Anya Sun 20-Dec-15 09:45:56

Misslayed that is lovely. I've saved that and when we move back into our house I'll print that out and frame it to remind myself and my family it is indeed OK'to feel and do all those things smile

hulahoop Sun 20-Dec-15 09:49:39

I just posted a reply but lost it it ended don't beat yourself up you did the best you could with the knowledge you had at the time take care lovely verse misslayed ?

Indinana Sun 20-Dec-15 09:52:12

Misslayed that is so good, so true. I too have saved this. Thank you.

Nana3 Sun 20-Dec-15 10:33:24

I've saved it too, thank you (Misslayed)
Grief it comes over you in waves doesn't it, sometimes little ones sometimes huge.

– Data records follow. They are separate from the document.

Organism: Homo sapiens
EC: 6.3.1.17, 6.3.2.41
General function: Involved in catalytic activity
Specific function: Catalyzes the synthesis of beta-citryl-glutamate and N-acetyl-aspartyl-glutamate. Beta-citryl-glutamate is synthesized more efficiently than N-acetyl-aspartyl-glutamate (By similarity).
Domains: RimK (PF08443)

Reactions
Adenosine triphosphate + N-Acetyl-L-aspartic acid + Glutamic acid = ADP+Phosphate + N-acetylaspartyl-glutamate (experimental data)

Associated metabolites
Manganese; Adenosine triphosphate; Citric acid; L-Glutamic acid; ADP; Phosphate; N-Acetyl-L-aspartic acid

Gene Ontology
Biological process: cellular protein modification process
Cellular component: cytoplasm
Function: catalytic activity; atp binding; adenyl ribonucleotide binding; adenyl nucleotide binding; binding; purine nucleoside binding; nucleoside binding
Molecular function: metal ion binding; citrate-L-glutamate ligase activity; ATP binding; N-acetyl-L-aspartate-L-glutamate ligase activity; acid-amino acid ligase activity
Process: protein modification process; macromolecule modification; macromolecule metabolic process; metabolic process

References
PMID 14702039, PMID 15489334, PMID 10574462

Protein: Beta-citryl-glutamate synthase B (gene RIMKLB, UniProt Q9ULI2, HMDBP08854, locus 12p13.31); also called N-acetyl-aspartyl-glutamate synthetase B, Ribosomal protein S6 modification-like protein B, NAAG synthetase B, NAAGS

Auntieflo Sun 20-Dec-15 10:36:32

I found this little poem some time ago and it helped me, also it can be nice written in a card, when you don't really know what else to put.

Remember This
What you were, you are
What you had, you have
Be still
Close your eyes
Listen for His footfall in your heart
He walks within you

TrishTopcat Sun 20-Dec-15 10:53:35

My Mum died with Dementia 7 years ago, and I miss her more now than when she first died. She was so lost to us before her death - didn't know us, didn't know herself, she was angry and frightened all the time, that I think we did most of our grieving for losing her before she actually died. The funny thing is that as the years have passed, my memories of her have changed. Instead of remembering her as she was When she was ill, memories of a younger Mum have started to return and replace the sad memories of the stranger she had become whom we loved and cared for but didn't really know. I have found it very comforting to remember times from her heyday, times when we were children, family events where she was always at the centre of things. Happier memories that have helped to temper the grief. I find myself talking to her more in my head than I had done before and she talks back as the capable strong woman I knew, it is very comforting.

Retro lady, I hope with the passage of time, something like this happens for you and that it gives you ease.

dustyangel Sun 20-Dec-15 12:52:50

Thank you Auntieflo, simple but beautiful. Misslayed I will save that too.

Indienana I followed your link and thank you for posting that. So true. Even when reading these bring tears it helps.